* [YOUR OBJECTIVE] The lines to be extracted run from the start of the listing through the line containing "Caption: To understand"; copy them exactly and nothing else.

* [DATASET SECTION]

Column: 41467_2020_15543_MOESM6_ESM.xlsx-Data_S2_TN_IFNB_16h-Supplementary_Table_2_Differential_gene_expression
Caption: To understand TN and TM responses to T cell activation (TCR/CD**2**)  Supplementary Data 2
Genes (1072): MAP3K1 SPINT2 IL24 PECAM1 SLC43A2 HELB PLSCR1 RP2 SCRN2 TMED5 CTNNA1 CDK17 CCL3L3 GBP3 ACOT9 NFIL3 GCSH SIRPG SCLT1 AFF3 AGAP1 CYB5D1 FLYWCH2 KCNA3 KLHL23 SPACA9 RAB26 TMC8 RGS10 SIDT1 RPS6KA5 SACK1F FSTL3 RPS6KA1 ATP1B1 RFLNB UBA7 MDK PTGS1 AMPD3 TNS1 L3MBTL3 RBM43 PAOX PRDM8 KCTD12 CCR1 SLC25A42 SAT2 SHPK TREM1 ORAI2 TSPAN14 INSR MT1F EIF2AK2 RNF207 KCNK15 CPXM1 TIMP3 STIMATE IL23R PKMYT1 KLF13 ALKBH7 SYCP2 CTSO EMP1 COTL1 IFI35 EHD1 PRF1 CORO6 CNP IFI6 KIF5A MLKL SH3TC1 GPR55 STX16 ITIH4 USP15 CDCP1 REG4 UBE2L6 ATP10A TMEM38A SUB1 MYO1C SLC35F3 BMF SBK1 TUBB4A PBX4 GNAI1 BAD GJB2 PML PAIP2B SERPING1 A2M TRANK1 PLAC8 TRIM56 IGSF3 SPATC1L AKT2 GPR68 CD2AP DYNLT3 SIRPB1 RGS14 PARP11 CARD6 ADPRH IL10 GPR180 TSPAN13 UBE2W FKBP9 ZNF107 NTNG2 SLC26A4 CD109 ALDOC AIM2 RBCK1 PP2D1 FBXO6 PANX2 CASTOR2 IFI44L COL6A3 RAPGEF2 EGLN3 PDE4A SYTL2 NAB2 CD38 SH3BGRL3 PARP9 SEMA4A MYBL2 NRBP1 WFIKKN1 CHML ANK1 FGF2 MASTL TMEM229B AJM1 CD9 CTSL PARP10 B4GALT4 HIF1A SPTLC3 FGL2 WDTC1 GCAT SEMA4C ALDH1B1 GPR87 ENKD1 ANKRD9 ID3 NT5DC2 PLEC CASP10 NIBAN2 RILPL2 TSLIG3C AGTRAP AFG2A RASGRP3 PNPT1 SP100 LSP1 TLR5 MAP3K8 GPX4 BCL7A CYP2J2 P2RX7 GPR137B NDC80 INSM1 PRRT2 SLAMF7 PABIR3 CACNA1A AXIN2 GPR171 MAML3 CD27 IRF9 ADA2 IFITM1 OR52N4 RAVER2 INPP4B MSRB1 RFX3 OAS2 KCTD11 DIP2C CMYA5 IFIT5 ANKRD55 CD52 SHFL NHERF2 RNF208 LCK TLDC2 ST6GALNAC4 LAT HYCC1 NODAL SOCS1 ABHD17C FBXO48 LDLRAD4 SPHK1 DHRS3 ANK3 CDC73 IL15 ZNF217 JAML CCDC34 KCNC3 MOB3C IL1RN YEATS2 TRPC3 MMP25 RUFY4 ZSWIM4 EFNA3 TP53I11 UBTD1 MGAT5 CBY1 KLHL25 ADGRG5 ARHGAP15 LGALS9 GCNT1 OLFM2 SPTBN5 HSH2D IFNG RTKN ADAP1 CCL3 KLHL3 EEPD1 MAFF KLRG1 SLFN5 COL6A2 APOE STOML1 ACTR3B ETV4 DUSP4 PREX1 MYRF IL36RN IFIT2 MYO1G ABHD4 SMOX IL2 GDPD3 TYMP GPR132 SLC5A11 NAPSA TTC21A FAM227A DTX3L JMJD1C SERPINE1 TMEM170B CD79B UNC93B1 CPNE2 ALDH2 CDR2L ELAPOR1 VAV2 SFN MICALL2 PRXL2A TMEM256 PLEKHG3 CHRNA6 SLC35E3 RTP4 RORC ZBP1 DNAJB5 BMERB1 GCNT4 PFKFB4 CHRNB1 LGALS3BP PAG1 RASSF2 MAML2 C4orf33 PRKAG2 MBOAT1 IL15RA NMNAT3 PMAIP1 REEP2 KLF5 PARP12 C18orf54 LY6E IFI27 CREBRF USP18 SMTNL1 LMTK3 CCDC167 RNF24 TNFRSF12A COL5A2 OPN3 ADAM19 ACSL6 VDR CMTR1 IFIT3 BRCA2 DENND1B RNF144B NXT2 CHST3 H2BC21 ACVR1C JAK2 IL10RA RNF152 NOS2 C3orf52 ST6GAL1 CHN1 GTPBP1 C2orf92 SMCHD1 ASAH2 MEOX1 RNASEL CCDC77 KCNA2 LAMA2 RSAD2 ODF2L TENT5A GPR150 GNG4 NOD1 NAPA LAP3 CARMIL1 BCL3 SPN CCDC9 ING2 NOX1 CMPK2 NUB1 FRMD3 ISG20 FAM241A ADORA2B SPATS2L CD5 IFT81 RGL1 LMCD1 DPP4 PI4K2B ADD2 ZNF219 CLEC2D MYD88 RXFP4 FNDC8 NYAP2 FOXP3 WNT10A IQCC ROGDI CHST2 QPCT OCEL1 SASH3 KLF7 TRIM22 PTK7 MCL1 FGD2 FSCN1 SSTR3 LYPD3 XRN1 FOS KIFC3 EPAS1 FAH RNF19A ADAMTS10 ABAT IRF8 TNFSF10 USP28 HSPA6 MYCBP2 RBM7 BLZF1 DBF4B SLC38A5 CARD16 CD33 IL7R KLHL15 HERC5 GIMAP7 SCAMP5 CALCB ZNF318 SUMF1 ETV6 POGLUT3 LAG3 RNF213 XIRP1 KDM4D IDO1 ITM2C TTC39B ARL11 PRAG1 HELZ2 EPHB6 UTRN CD164 RUSC2 IL4R ZNF273 NUDCD1 SMAD7 METTL4 RAB40B GALNT3 CIMAP1B CASP7 CCDC50 CD300A PDE4B TMEM33 HAUS3 PSD CARD11 TMEM62 APOL4 GCA IL6 ETS1 PARP4 TNFRSF9 XAF1 UBASH3A TAFA2 ABCA3 NPPC MXD4 SLC2A4RG MT1G SCARB2 HIC1 QKI ARL5B CCDC102A PYHIN1 CD244 TDRKH GIMAP8 GBP1 CCDC28A FADS3 TFEC SATB2 DACT1 IFITM3 SWI5 ARMCX4 RIPOR2 MLF1 SYNE2 OTUB2 TRERF1 GPRIN3 ZNF358 PLAU PGAP1 KIAA0040 RGS1 CD274 DTX1 GRAMD1C PTPN1 PLEKHG2 PLOD1 NEURL1 CAMK1 EDARADD C1GALT1 NIPAL1 RASA3 CNN2 PLXDC2 PATL2 KIAA1671 CD69 NOG SUMO4 TBC1D1 NRIP3 ZNF267 KPNA5 EHBP1L1 ABHD13 SLC25A23 PLEKHH3 CNIH2 NTRK2 EPHA4 BRICD5 IER5L N4BP1 SPON1 GPR141 IL18RAP NHS CRTAM TNKS2 CLMN OSM PRXL2B TSPAN33 TNFRSF4 TSC22D3 DLL1 COL6A1 DTNA TBC1D8 SLFN11 BEX3 ISG15 MTMR11 HDX TIMP1 EDA SYNPO2 G0S2 ZNF618 C6orf62 GPR155 IRF7 EPOR JSRP1 LRRC20 AK3 RASGEF1B LAMP3 AK5 NUCB1 ACTN1 RHOF FRRS1 IL21 BMP1 IFIT1 GZMB DDX60L CYTH3 YAP1 CHCHD10 PARP8 ATP10B RAB11A IFNLR1 RIGI DDX60 SLC27A1 ABCA2 GATA3 GCNT2 MX2 NBPF3 PPP1CC ITPKB ZNRF2 SNX9 TSHZ2 FAS IQGAP2 PPARA KIAA1217 PORCN CDKN2D TRAF3IP3 XKR9 ABTB2 CHI3L2 DNAH12 IRAK2 PRDM1 IFI16 VAV3 ZNF541 SLC2A6 ZNF620 F2RL1 STAT1 RASAL1 ACER2 SLCO3A1 ARHGAP25 LRRN2 BHLHE40 SAMHD1 DYNC2I2 FCGRT LAMB3 COL8A2 CCL2 ENPP2 SDC4 CXCL11 SLC16A10 TLR2 ENDOD1 HABP4 ANTKMT SUOX SH3BGRL ARHGDIB TNFSF13B GIMAP2 TRIM5 GSDMD MRC2 RAI2 MAOA DISC1 ASPHD2 CA2 BPGM TTYH3 SP140L S100A4 PHETA1 CORO1A PITX1 SLC26A11 RYR1 UCP2 FST PRKD2 USP6NL ZNF516 DNAJB4 IL16 CTBS PRPS2 PAPLN FAM111A LASP1 PPM1K FCMR TNK2 CGAS CLIC6 IGFBP4 DRAP1 INSL6 CNR2 ANXA2R SLFN12L RBM11 BRWD3 MOV10 RICTOR KLHL22 C4BPB RASGRP4 ZNFX1 AREG DAPP1 PELI3 FEM1C MOSPD2 MIER1 FLT3LG WWC1 ASCL2 STAP1 MORC3 NEXN TMC6 CNIH3 RGS16 ADCY4 DCXR EML1 PAQR4 TMEM139 PSD3 AMPH HOMER2 ZNF704 CD19 NBL1 RGL4 RBM14-RBM4 CRAT IMPA2 PHEX ADRB2 FMNL3 C21orf91 NETO2 PXMP2 ASB2 ATP6V1B2 SEC24A ABHD8 FLNA KALRN DBH DACT3 ELOVL7 EVA1B NIBAN1 CRADD CHMP5 NENF SAT1 CTDSP2 FMNL2 CXCL13 TNFRSF18 C2orf66 LIME1 LNP1 MR1 ZMIZ1 FEZ1 TESK2 VAMP1 GSDME CASP1 PC TIMD4 SH2D3C TMX1 BCL2L14 PER1 GZMA GIMAP4 FNDC10 STX17 APOL2 APOL1 LYST SLC15A3 ALDH4A1 CKAP4 FAM184A CATSPERG BTN3A3 EBI3 RBMS2 HINT2 GAREM1 CSGALNACT1 TBC1D10C ASAH2B RHOBTB3 SAMD9 KCNN3 GCH1 TMEM187 IL18R1 INAFM1 ACAT2 KCNK7 TMEM126B ETV7 CXCL9 SYTL1 OAS3 CD48 TMED7 MTCL2 PHF24 NUDT16 CTSC LMNB1 AFF1 GPR65 SETX KCNB1 PTPRJ C3AR1 BST2 NRP1 MAP4K4 LRRC32 SIPA1L2 RXRA PRRT3 FYN SLFN12 REC8 CUL5 DCBLD1 METRN FHOD1 C3orf18 EPSTI1 HCN3 PRKACA STIM1 KCNG1 IL6ST SLC39A8 AK1 IFI44 SERPINB1 FYB1 TDRD7 TLR1 CCL4L2 MYB NIPAL4 CBX7 FOXO4 SIMC1 WDFY1 CELSR2 CALHM6 HSPG2 B3GNT2 ADAR TMEM140 NECTIN3 CCL4 P2RY8 ANXA6 PARD6A SLFN13 SIRT3 CDKN1C MAFB CD82 JAG1 ACTR1B STIMATE-MUSTN1 IL12RB2 LRRC3 APOL6 TMEM106A FNDC3A BBC3 HFE KLHDC7B IFIH1 ABCA1 ELL2 GMPR SETBP1 CDKL5 PHF11 HDAC5 PRKCE LPP TNFSF11 HDAC7 FHL2 SELENOM PDE9A FLT1 WDR86 SP110 ANXA1 TEC NMI H2AJ GIMAP6 CNKSR3 LMO4 IL36R PRSS57 CCDC146 RTKN2 DCK SCML4 SPSB1 SEC14L2 ZBED2 TRAFD1 MMRN1 EMILIN1 BCL9L WIPF1 IPCEF1 OPLAH LILRB4 OASL GPR3 ITGA2 DUSP10 CASP4 TMEM238 TRIM21 SLC45A1 AP1S3 FMNL1 RARG TCEAL3 PSMA2 CAMSAP3 CCDC39 SELL PALS1 MPEG1 NF1 HAPLN3 ADAMTSL4 CASP3 ELF1 ACP5 ASL TTC38 VIPR1 KMT5C SLC35E4 ZNF334 TRIM38 CHST12 MX1 KHK AHDC1 POU2F1 GCSAM ZCCHC2 HPSE HERC6 CLEC2B ART3 CORO2A LAPTM5 FAM110B NUDT8 STAT2 CPEB2 RNF217 DEK C6orf141 SOX8 NT5C3A GNB4 DHRS11 CXCL10 SCAMP1 PACSIN3 GNG8 PANK1 ZNRF1 GRAMD1B ZC3H12D TIA1 ARID5A SFXN3 SLC18B1 PMEPA1 ATP6V1H SPAG1 TASL PPOX FADS1 IRF2 ZFYVE26 TRIP10 KRT18 CEP131 SP140 SNX33 FCER2 IL1B LRATD2 ARL3 CYP1A1 ZNF680 DNPH1 PRR5 SLC4A10 DGLUCY ARHGAP39 ADGRE1 ZBTB32 OAS1 LMO7 RHOC NCOA7 BAZ1A GSTK1 GPC1 CREM KLF6 PIK3C2B LIF OPTN CCL22 WDR54 FAHD2B IL22 SAMD9L CAST DYNLT1 ROR1 VASH1 GIPC3 IFITM2 PIK3CD ARHGAP5 CERK OTOF ALPK1 IL9 KBTBD8 PARP14 CIB2 CD36 JUP SAMD10 RFX2 EXPH5 DAB2 CTSS SUSD3 SYTL3 EHD4 TRIM25 PTK2B DHX58 GPNMB PDK2 HES4 MAP2K3 IL12RB1 FAM76B STARD10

* [COMPLETED EXERCISE]
Column: 41467_2020_15543_MOESM6_ESM.xlsx-Data_S2_TN_IFNB_16h-Supplementary_Table_2_Differential_gene_expression
Caption: To understand TN and TM responses to T cell activation (TCR/CD**2**)  Supplementary Data 2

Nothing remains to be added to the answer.